Planet Chant Various artists compilation Triloka, 2001 http://www.triloka.com Since the Spanish monks’ big hit record, chanting and ritual song has for years been a mainstay of “new age” and pop music. As a result, all sorts of chanting have been turned into marketable albums. There are a couple of ways to look at this. The first way, which a classical purist would take, deplores the trivialization and cultural exploitation of religious and ritual chanting. It is just short of blasphemy to take these musical artifacts and stick them with synthesizers and torment them with a disco beat. This is the bitter consequence of unbridled globalism, in which the once - hidden treasures of the world are turned into trash for the mindless consumers of the twenty-first century. That’s one way to look at this album. Then there’s another way, and it consists of just one comment: “Cool!”

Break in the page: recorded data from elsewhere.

Organism: Streptomyces noursei. Proteins placed by automatic annotation (unreviewed entries).

Member: D-alanine--D-alanine ligase (EC 6.3.2.4). Genes: ddl (AOB60_32945, A0A2N8PCL9)
  2 D-alanine + ATP = D-alanyl-D-alanine + ADP + phosphate + H(+) [RHEA:11224]
Member: UDP-N-acetylmuramate dehydrogenase (EC 1.3.1.98). Genes: murB (AOB60_37115, A0A2N8P464)
  UDP-N-acetyl-alpha-D-muramate + NADP(+) = UDP-N-acetyl-3-O-(1-carboxyvinyl)-alpha-D-glucosamine + NADPH + H(+) [RHEA:12248]
Member: UDP-N-acetylmuramoyl-L-alanine--D-glutamate ligase (EC 6.3.2.9). Genes: murD (AOB60_15130, A0A2N8PLN2)
  UDP-N-acetyl-alpha-D-muramoyl-L-alanine + D-glutamate + ATP = UDP-N-acetyl-alpha-D-muramoyl-L-alanyl-D-glutamate + ADP + phosphate + H(+) [RHEA:16429]
Member: UDP-N-acetylglucosamine 1-carboxyvinyltransferase (EC 2.5.1.7). Genes: murA (AOB60_19025, A0A2N8PND5)
  phosphoenolpyruvate + UDP-N-acetyl-alpha-D-glucosamine = UDP-N-acetyl-3-O-(1-carboxyvinyl)-alpha-D-glucosamine + phosphate [RHEA:18681]
Member: UDP-N-acetylmuramate--L-alanine ligase (EC 6.3.2.8). Genes: murC (AOB60_30765, A0A2N8PBM0)
  UDP-N-acetyl-alpha-D-muramate + L-alanine + ATP = UDP-N-acetyl-alpha-D-muramoyl-L-alanine + ADP + phosphate + H(+) [RHEA:23372]
Member: UDP-N-acetylmuramoyl-L-alanyl-D-glutamate--2,6-diaminopimelate ligase (EC 6.3.2.13). Genes: murE (AOB60_15145, A0A2N8PLL5)
  UDP-N-acetyl-alpha-D-muramoyl-L-alanyl-D-glutamate + meso-2,6-diaminopimelate + ATP = UDP-N-acetyl-alpha-D-muramoyl-L-alanyl-gamma-D-glutamyl-meso-2,6-diaminopimelate + ADP + phosphate + H(+) [RHEA:23676]
Member: UDP-N-acetylmuramoyl-tripeptide--D-alanyl-D-alanine ligase (EC 6.3.2.10). Genes: murF (AOB60_15140, A0A2N8PLP1)
  D-alanyl-D-alanine + UDP-N-acetyl-alpha-D-muramoyl-L-alanyl-gamma-D-glutamyl-meso-2,6-diaminopimelate + ATP = UDP-N-acetyl-alpha-D-muramoyl-L-alanyl-gamma-D-glutamyl-meso-2,6-diaminopimeloyl-D-alanyl-D-alanine + ADP + phosphate + H(+) [RHEA:28374]
Member: phospho-N-acetylmuramoyl-pentapeptide-transferase (EC 2.7.8.13). Genes: mraY (AOB60_15135, A0A2N8PQC6)
  UDP-N-acetyl-alpha-D-muramoyl-L-alanyl-gamma-D-glutamyl-meso-2,6-diaminopimeloyl-D-alanyl-D-alanine + di-trans,octa-cis-undecaprenyl phosphate = di-trans,octa-cis-undecaprenyl diphospho-N-acetyl-alpha-D-muramoyl-L-alanyl-D-glutamyl-meso-2,6-diaminopimeloyl-D-alanyl-D-alanine + UMP [RHEA:28386]
Member: undecaprenyldiphospho-muramoylpentapeptide beta-N-acetylglucosaminyltransferase (EC 2.4.1.227). Genes: murG (AOB60_33705, A0A2N8PD07), murG (AOB60_02410, A0A2N8PG18), murG (AOB60_15120, A0A2N8PLK6)
  di-trans,octa-cis-undecaprenyl diphospho-N-acetyl-alpha-D-muramoyl-L-alanyl-D-glutamyl-meso-2,6-diaminopimeloyl-D-alanyl-D-alanine + UDP-N-acetyl-alpha-D-glucosamine = di-trans,octa-cis-undecaprenyl diphospho-[N-acetyl-alpha-D-glucosaminyl-(1->4)]-N-acetyl-alpha-D-muramoyl-L-alanyl-D-glutamyl-meso-2,6-diaminopimeloyl-D-alanyl-D-alanine + UDP + H(+) [RHEA:31227]
Member: lipid II isoglutaminyl synthase (glutamine-hydrolyzing) (EC 6.3.5.13); glutaminase (EC 3.5.1.2). Genes: gatD (AOB60_24885, A0A2N8P936)
  beta-D-GlcNAc-(1->4)-Mur2Ac(oyl-L-Ala-gamma-D-Glu-L-Lys-D-Ala-D-Ala)-di-trans,octa-cis-undecaprenyl diphosphate + L-glutamine + ATP + H2O = beta-D-GlcNAc-(1->4)-Mur2Ac(oyl-L-Ala-D-isoglutaminyl-L-Lys-D-Ala-D-Ala)-di-trans,octa-cis-undecaprenyl diphosphate + L-glutamate + ADP + phosphate + H(+) [RHEA:57928]
  L-glutamine + H2O = L-glutamate + NH4(+) [RHEA:15889]
Member: lipid II isoglutaminyl synthase (glutamine-hydrolyzing) (EC 6.3.5.13). Genes: murT (AOB60_24880, A0A2N8P946)
  beta-D-GlcNAc-(1->4)-Mur2Ac(oyl-L-Ala-gamma-D-Glu-L-Lys-D-Ala-D-Ala)-di-trans,octa-cis-undecaprenyl diphosphate + L-glutamine + ATP + H2O = beta-D-GlcNAc-(1->4)-Mur2Ac(oyl-L-Ala-D-isoglutaminyl-L-Lys-D-Ala-D-Ala)-di-trans,octa-cis-undecaprenyl diphosphate + L-glutamate + ADP + phosphate + H(+) [RHEA:57928]
  beta-D-GlcNAc-(1->4)-Mur2Ac(oyl-L-Ala-gamma-D-Glu-L-Lys-D-Ala-D-Ala)-di-trans,octa-cis-undecaprenyl diphosphate + ATP = beta-D-GlcNAc-(1->4)-Mur2Ac(oyl-L-Ala-gamma-D-O-P-Glu-L-Lys-D-Ala-D-Ala)-di-trans,octa-cis-undecaprenyl diphosphate + ADP [RHEA:59488]
  beta-D-GlcNAc-(1->4)-Mur2Ac(oyl-L-Ala-gamma-D-O-P-Glu-L-Lys-D-Ala-D-Ala)-di-trans,octa-cis-undecaprenyl diphosphate + NH4(+) = beta-D-GlcNAc-(1->4)-Mur2Ac(oyl-L-Ala-D-isoglutaminyl-L-Lys-D-Ala-D-Ala)-di-trans,octa-cis-undecaprenyl diphosphate + phosphate + H(+) [RHEA:57932]
Other members. Genes: AOB60_35680 (A0A2N8PE19), AOB60_30475 (A0A2N8PF87), AOB60_33555 (A0A2N8PFH8), AOB60_33550 (A0A2N8PFI2), AOB60_03860 (A0A2N8PGN6), AOB60_05985 (A0A2N8PHL2), AOB60_15455 (A0A2N8PLS2), AOB60_20650 (A0A2N8PP62)

Pathway: peptidoglycan biosynthesis (cell wall biogenesis) in Streptomyces noursei.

Well, that’s what I say. On this compilation, which selects pieces from many different labels, albums, and artists, you can hear a Tibetan Buddhist lama chanting to a pop-synthesizer accompaniment which makes it sound like reverent gospel music. You can hear the late Islamic devotional singer Nusrat Fateh Ali Khan singing to a synthesized beat. And there is the incomparable Sheila Chandra, who has brought Indian vocalizing to the pop world, singing here to an Indian mode which will be familiar to those who remember the pioneering Orientalizing of the Beatles in the ‘60s.
Other cuts on Planet Chant feature singers and musicians who are not native to their chanting tradition, but have adopted it and made it their own, like the Hindu mantras of Western yogi Krishna Das or the “overtone singing” of the “Oberton-Choir” of Dusseldorf. It proves that at least somewhere, new chant forms are being created or re-created. Among these re-creations are the Native American peyote songs of Primeaux and Mike, and the upbeat Zulu hymns of the world-famous “Ladysmith Black Mambazo.”
But then, for the purists, there are examples that are taken from the tradition, traditionally interpreted. There are reverent Eastern Orthodox chants from Russia and Bulgaria, and a sublime medieval Spanish chant sung by the female early music group “Sarabande.” This one, “Regina Polorum,” is my number one favorite among this all-star compilation.
Yes, this album is just a sampler of pieces taken out of context, where each one is the musical treasure of a long, reverent, and ancient tradition. But this global selection has its advantages, too. I would never have heard many of these chant forms at all had they not been placed on this accessible album. Many cultures, such as Tibetan or Native American, are “endangered;” others are hidden away in distant places or among hostile peoples. Albums such as this give this music a chance to be heard, and to “enchant” people who may eventually help to save it.